En dirigeant, un chef de chœur doit savoir comment se forment les sons par lesquels démarrent la mélodie ou le morceau. Dans chaque situation les battements doivent être différents. Quatre composantes font partie de la forme en mouvement : en commençant un mot/syllabe, par exemple,  avec une voyelle a (comme alléluia) on trouve de nombreux types de battements selon le tempo, la dynamique et la signification du texte.

Sans titre1

Voici un mouvement très court mais extrêmement significatif dans la conduite de chœur qui est utilisé au début de chaque morceau musical, au début des nouvelles sections d’un morceau et à chaque changement de section pendant la musique : la levée.

Le processus d’une bonne levée est :

  • Se tenir devant le chœur, se concentrer et élever les bras, prêt à diriger ;
  • Attendre le moment où chaque choriste, et l’accompagnateur ou les instrumentaliste(s), sont prêts à commencer – pendant que chacun se concentre, le chef ne fait aucun mouvement ;
  • Les 3 étapes de la levée :
  1. le battement préparatoire est un geste vers le haut, juste avant la première mesure de musique, c’est-à-dire un mouvement vers le haut à partir du point de départ (en durée, c’est la partie la plus longue de la levée : presque un temps complet).
  2. Le tournant, point-mort avant la tombée du bras.
  3. La première mesure, par exemple la première note : c’est le moment où la voix commence à retentir – en durée, très vite.

 

sans titre2

 

La levée indique aux chanteurs quand et comment la musique va commencer. Le geste doit être effectué de la même manière, dans les mêmes climat, dynamique et tempo qu’à la première étape, en soutien de la première voyelle ou consonne du morceau.

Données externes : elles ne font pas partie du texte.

One subsystem of SRR9222366.asm1 (Gibbons-Lab/2021_microbiome_course_data), a genome-scale metabolic model of an organism or community that the file does not name: 123 reactions and 115 genes.
The model file names no subsystems; reactions are grouped by the subsystem or pathway that their identifiers have in BiGG, VMH, KEGG or MetaCyc.

1. 2',3'-cyclic-nucleotide phosphodiesterase (UMP) (periplasm), EC 3.1.4.16
   2',3'-Cyclic UMP + H2O → 3 UMP + H+  (periplasm)
   Genes: k79_3767_2
   Rhea 27878, 27879; KEGG R03538; MetaNetX MNXR94723

2. 3'-nucleotidase (UMP) (periplasm), EC 3.1.3.6
   3 UMP + H2O → Phosphate + Uridine  (periplasm)
   Genes: k79_5520_1
   Rhea 27890, 27891; KEGG R01877; MetaNetX MNXR94932

3. 2',3'-cyclic-nucleotide phosphodiesterase (CMP) (periplasm), EC 3.1.4.16
   2',3'-Cyclic CMP + H2O → 3 CMP + H+  (periplasm)
   Genes: k79_3767_2
   Rhea 27882, 27883; KEGG R03929; MetaNetX MNXR94724

4. 3'-nucleotidase (CMP) (periplasm), EC 3.1.3.6
   3 CMP + H2O → Cytidine + Phosphate  (periplasm)
   Genes: k79_3767_2 or k79_5520_1 or k79_7408_1
   Rhea 27894, 27895; KEGG R02370; MetaNetX MNXR94934

5. 2',3'-cyclic-nucleotide phosphodiesterase (AMP) (periplasm), EC 3.1.4.16
   2',3'-Cyclic AMP + H2O → 3 AMP + H+  (periplasm)
   Genes: k79_3767_2
   Rhea 27886, 27887; KEGG R03537; MetaNetX MNXR94722

6. 3'-nucleotidase (AMP) (periplasm), EC 3.1.3.6
   3 AMP + H2O → Adenosine + Phosphate  (periplasm)
   Genes: k79_3767_2 or k79_5520_1 or k79_7408_1
   Rhea 27898, 27899; KEGG R01562; MetaNetX MNXR94935

7. 2',3'-cyclic-nucleotide phosphodiesterase (GMP) (periplasm), EC 3.1.4.16
   2',3'-Cyclic GMP + H2O → Guanosine 3 phosphate + H+  (periplasm)
   Genes: k79_3767_2
   Rhea 27858, 27859; KEGG R05135; MetaNetX MNXR94725

8. 3'-nucleotidase (GMP) (periplasm), EC 3.1.3.6
   Guanosine 3 phosphate + H2O → Guanosine + Phosphate  (periplasm)
   Genes: k79_3767_2 or k79_5520_1
   Rhea 27862, 27863; KEGG R02148; MetaNetX MNXR94936

9. Adenylate kinase, EC 2.7.4.3
   AMP + ATP ⇌ 2 ADP  (cytosol)
   Genes: k79_1060_24 or k79_4363_42 or k79_5980_3
   Rhea 12973, 12974; KEGG R00127; MetaNetX MNXR95450

10. Adentylate kinase (GTP), EC 2.7.4.10, 2.7.4.4
   AMP + GTP ⇌ ADP + GDP  (cytosol)
   Genes: k79_1060_24 or k79_5080_15 or k79_5980_3
   Rhea 29863, 29864; MetaNetX MNXR95452

11. Adenylate cyclase, EC 4.6.1.1
   ATP → CAMP + Diphosphate  (cytosol)
   Genes: k79_5947_73 or k79_6139_52
   Rhea 15389, 15390; KEGG R00089; MetaNetX MNXR95444

12. 3',5'-cyclic-nucleotide phosphodiesterase, EC 3.1.4.17, 3.1.4.53
   CAMP + H2O → AMP + H+  (cytosol)
   Genes: k79_4862_3
   Rhea 25277, 25278; KEGG R00191; MetaNetX MNXR95886

13. ADPribose diphosphatase, EC 3.6.1.13
   ADPribose + H2O → AMP + 2 H+ + Alpha-D-Ribose 5-phosphate  (cytosol)
   Genes: k79_2913_13 or k79_935_20
   MetaNetX MNXR95480

14. Ap4A synthetase, EC 2.7.7
   2 ATP + H+ → P1,P4-Bis(5'-adenosyl) tetraphosphate + Diphosphate  (cytosol)
   Genes: k79_1164_18 or k79_2774_7 or k79_6661_20
   Rhea 34935, 34936; MetaNetX MNXR95858

15. Ap4A hydrolase, EC 3.6.1.41
   P1,P4-Bis(5'-adenosyl) tetraphosphate + H2O → 2 ADP + 2 H+  (cytosol)
   Genes: k79_8615_1
   Rhea 24252, 24253; KEGG R00125; MetaNetX MNXR95856

16. ATP amine hydrolysis (spontaneous), EC 3.5.4.17, 3.5.4.18
   ATP + H2O + H+ → ITP + Ammonium  (cytosol)
   Genes: spontaneous
   Rhea 13037, 13038; KEGG R00088; MetaNetX MNXR96130

17. Adentylate kinase (ITP)
   AMP + ITP ⇌ ADP + IDP  (cytosol)
   Genes: k79_1060_24 or k79_5980_3
   Rhea 29867, 29868; MetaNetX MNXR95453

18. Nucleoside-triphosphatase (ITP), EC 3.6.1.5
   H2O + ITP → H+ + IDP + Phosphate  (cytosol)
   Genes: k79_5080_3 or k79_5947_28
   Rhea 28330, 28331; KEGG R00719; MetaNetX MNXR100892

19. Nucleoside triphosphate pyrophosphorylase (itp), EC 3.6.1.-, 3.6.1.8, 3.6.1.9
   H2O + ITP → H+ + IMP + Diphosphate  (cytosol)
   Genes: k79_1927_12 or k79_8304_5
   Rhea 29399, 29400; KEGG R00720; MetaNetX MNXR102056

La levée permet au chœur de prendre une respiration et de commencer à chanter ensemble. Ce mouvement est rattaché à la technique de chant, à la respiration et à la phonation.

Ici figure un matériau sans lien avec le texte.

r79: chorismate_synthase | 5-O-(1-Carboxyvinyl)-3-phosphoshikimate <-> chorismate + Phosphate | system | - | - | -
r78: chorismate_mutase | chorismate <-> Prephenate | system | - | - | -
r89: Cytosine_deaminase | Cytosine + H2O <-> Ammonium + Uracil | system | - | - | -
r417: yUMP_synthetase | H2O + Pseudouridine 5'-phosphate <-> alpha-D-Ribose 5-phosphate + Uracil | system | - | - | -
r305: phosphoribosylpyrophosphate_synthetase | AMP + 5-Phospho-alpha-D-ribose 1-diphosphate <-> ATP + alpha-D-Ribose 5-phosphate | system | - | - | -
r326: DP ribose ribophosphohydrolase | ADP-ribose + H2O <-> AMP + alpha-D-Ribose 5-phosphate | system | - | - | -
r360: ribokinase | ATP + D-Ribose <-> ADP + alpha-D-Ribose 5-phosphate | system | - | - | -
r101: diaminopimelate_decarboxylase | meso-2,6-Diaminoheptanedioate <-> CO2 + L-Lysine | system | - | - | -
r222: Lysyl tRNA synthetase | ATP + L-Lysine + tRNA(Lys) <-> AMP + L-Lysine-tRNA (Lys) + Diphosphate | system | - | - | -
r102: 3 4 Dihydroxy 2 butanone 4 phosphate synthase | D-Ribulose 5-phosphate <-> 3,4-dihydroxy-2-butanone 4-phosphate + Formate | system | - | - | -
r179: glutathione_oxidoreductase | GTP + 2 H2O <-> triaminopyrimidine triphosphate + Formate | system | - | - | -
r320: GTP 7 8 8 9 dihydrolase | 2-Amino-4-hydroxy-6-(erythro-1,2,3-trihydroxypropyl)dihydropteridine triphosphate + Formate <-> GTP + H2O | system | - | - | -
r117: dimethylallyltranstransferase 3 hydroxy | Isopentenyl diphosphate + methyl-3-hydroxyl diphosphate <-> 3-hydroxy-geranyl diphsophate + Diphosphate | system | - | - | -
r177: geranyltranstransferase 3 hydroxy | 3-hydroxy-geranyl diphsophate + Isopentenyl diphosphate <-> 3-hydroxy-farnesyl diphosphate + Diphosphate | system | - | - | -
r139: farnesyltranstransferase 3 hyroxy | 3-hydroxy-farnesyl diphosphate + Isopentenyl diphosphate <-> 3-hydroxy-geranylgeranyl diphosphate + Diphosphate | system | - | - | -
r121: 2 5 diamino 6 ribosylamino 4 3H pyrimidinone 5 phosphate reductase | 2,5-Diamino-6-hydroxy-4-(5'-phosphoribosylamino)-pyrimidine + NADH <-> 2,5-diamino-6-ribitylamino-4(3H)-pyrimidinone 5'-phosphate + NAD+ | system | - | - | -
r122: 2 5 diamino 6 ribosylamino 4 3H pyrimidinone 5 phosphate reductase nadph | 2,5-Diamino-6-hydroxy-4-(5'-phosphoribosylamino)-pyrimidine + NADPH <-> 2,5-diamino-6-ribitylamino-4(3H)-pyrimidinone 5'-phosphate + NADP+ | system | - | - | -
r123: 2 5 diamino 6 ribitylamino 4 3H pyrimidinone 5 phosphate deaminase | 2,5-diamino-6-ribitylamino-4(3H)-pyrimidinone 5'-phosphate + H2O <-> 5-Amino-6-(5'-phosphoribitylamino)uracil + Ammonium | system | - | - | -
r132: D Fructose 1 phosphate D glyceraldehyde 3 phosphate lyase | D-Fructose 1-phosphate <-> Dihydroxyacetone phosphate + D-Glyceraldehyde | system | - | - | -
r142: glycerol 1 phosphate dehydrogenase NAD | Dihydroxyacetone phosphate + NADH <-> Glycerol 1-phosphate + NAD+ | system | - | - | -
r311: quinolinate_synthase | Dihydroxyacetone phosphate + Iminoaspartate <-> 2 H2O + Phosphate + Quinolinate | system | - | - | -
r325: TP glycerone phosphotransferase | ADP + Dihydroxyacetone phosphate <-> ATP + Dihydroxyacetone | system | - | - | -
r141: glucosamine 1 phosphate N acetyltransferase | Acetyl-CoA + D-Glucosamine 1-phosphate <-> N-Acetyl-D-glucosamine 1-phosphate + CoA | system | - | - | -
r406: UDP N acetylglucosamine diphosphorylase | N-Acetyl-D-glucosamine 1-phosphate + UTP <-> Diphosphate + UDP-N-acetyl-D-glucosamine | system | - | - | -
r143: glucose 1 phosphate thymidylyltransferase | dTTP + D-Glucose 1-phosphate <-> dTDPglucose + Diphosphate | system | - | - | -
r384: dTDPglucose 4 6 dehydratase | dTDPglucose <-> dTDP-4-dehydro-6-deoxy-D-glucose + H2O | system | - | - | -
r382: dTDP 4 dehydrorhamnose 3 5 epimerase | dTDP-4-dehydro-6-deoxy-D-glucose <-> dTDP-4-dehydro-6-deoxy-L-mannose | system | - | - | -
r383: dTDP 4 dehydrorhamnose reductase | dTDP-4-dehydro-6-deoxy-L-mannose + NADPH <-> dTDP-L-rhamnose + NADP+ | system | - | - | -
r146: UTP glucose 1 phosphate uridylyltransferase irreversible | D-Glucose 1-phosphate + UTP <-> Diphosphate + UDPglucose | system | - | - | -
r147: glycogen synthase (UDPGlc) | UDPglucose <-> UDP + Glycogen | system | - | - | -
r407: UDPglucose 4 epimerase | UDPgalactose <-> UDPglucose | system | - | - | -
r408: UDPglucose 6 dehydrogenase | H2O + 2 NAD+ + UDPglucose <-> 2 NADH + UDP-D-glucuronate | system | - | - | -
r172: Glycine betaine transport via ABC system | ATP + Glycine_betaine + H2O <-> ADP + Glycine betaine + Phosphate | system | - | - | -
r178: glutathione_oxidoreductase | Oxidized glutathione + NADPH <-> 2 Reduced glutathione + NADP+ | system | - | - | -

L’apprentissage vocal, de la posture et de la respiration à la formation des sons musicaux, la qualité du timbre et l’articulation, constitue une partie très importante du chant choral. Le chef de chœur doit lui aussi être un chanteur bien entraîné. Il ne suffit pas d’entendre l’erreur ou de remarquer le problème : ce n’est pas suffisant de dire au chanteur que quelque chose ne va pas, ou ne correspond pas au style – un bon chef de chœur dit “comment. Il/elle explique comment créer et comment faire de la bonne façon. Il/elle doit savoir comment les processus élémentaires fonctionnent.

 

Respirer

Il est important de connaître les différences entre respirer pour vivre et respirer pour chanter. Les étapes de la respiration vocale sont :

  • Inspirer (inhalation)
  • Application des contrôles (suspension) – spécialement pour chanteur
  • Expiration contrôlée (phonation)
  • Récupération – ne concerne pas ce chapitre

 

Technique_1_Breathing_Conducting_picture_2

 

(Source de l’illustration:

http://www.johngull.co.uk/Anatomy%20of%20the%20voice.htm)

 

Les temps d’inspiration et d’expiration pour vivre sont presque les mêmes (1 :1) en suspension, alors que la phase d’inhalation pour chanter est plus rapide et la quantité d’air inspiré plus importante que dans la respiration naturelle. La phase d’expiration est contrôlée et plus lente. La durée dépend de la longueur et de l’intensité de la mélodie chantée. Entre les phases “inspiration” et “expiration” il y a une période très courte d’apnée pour la préparation à la phonation. Celle-ci se produit quand l’air se précipite hors des poumons par la trachée, et que les cordes vocales se mettent à vibrer. Lorsque le mouvement respiratoire rencontre précisément la fermeture des plis vocaux, un son parfaitement formé phonétiquement est produit. Ceci doit être pratiqué et appris par le chanteur pour développer un mécanisme conscient.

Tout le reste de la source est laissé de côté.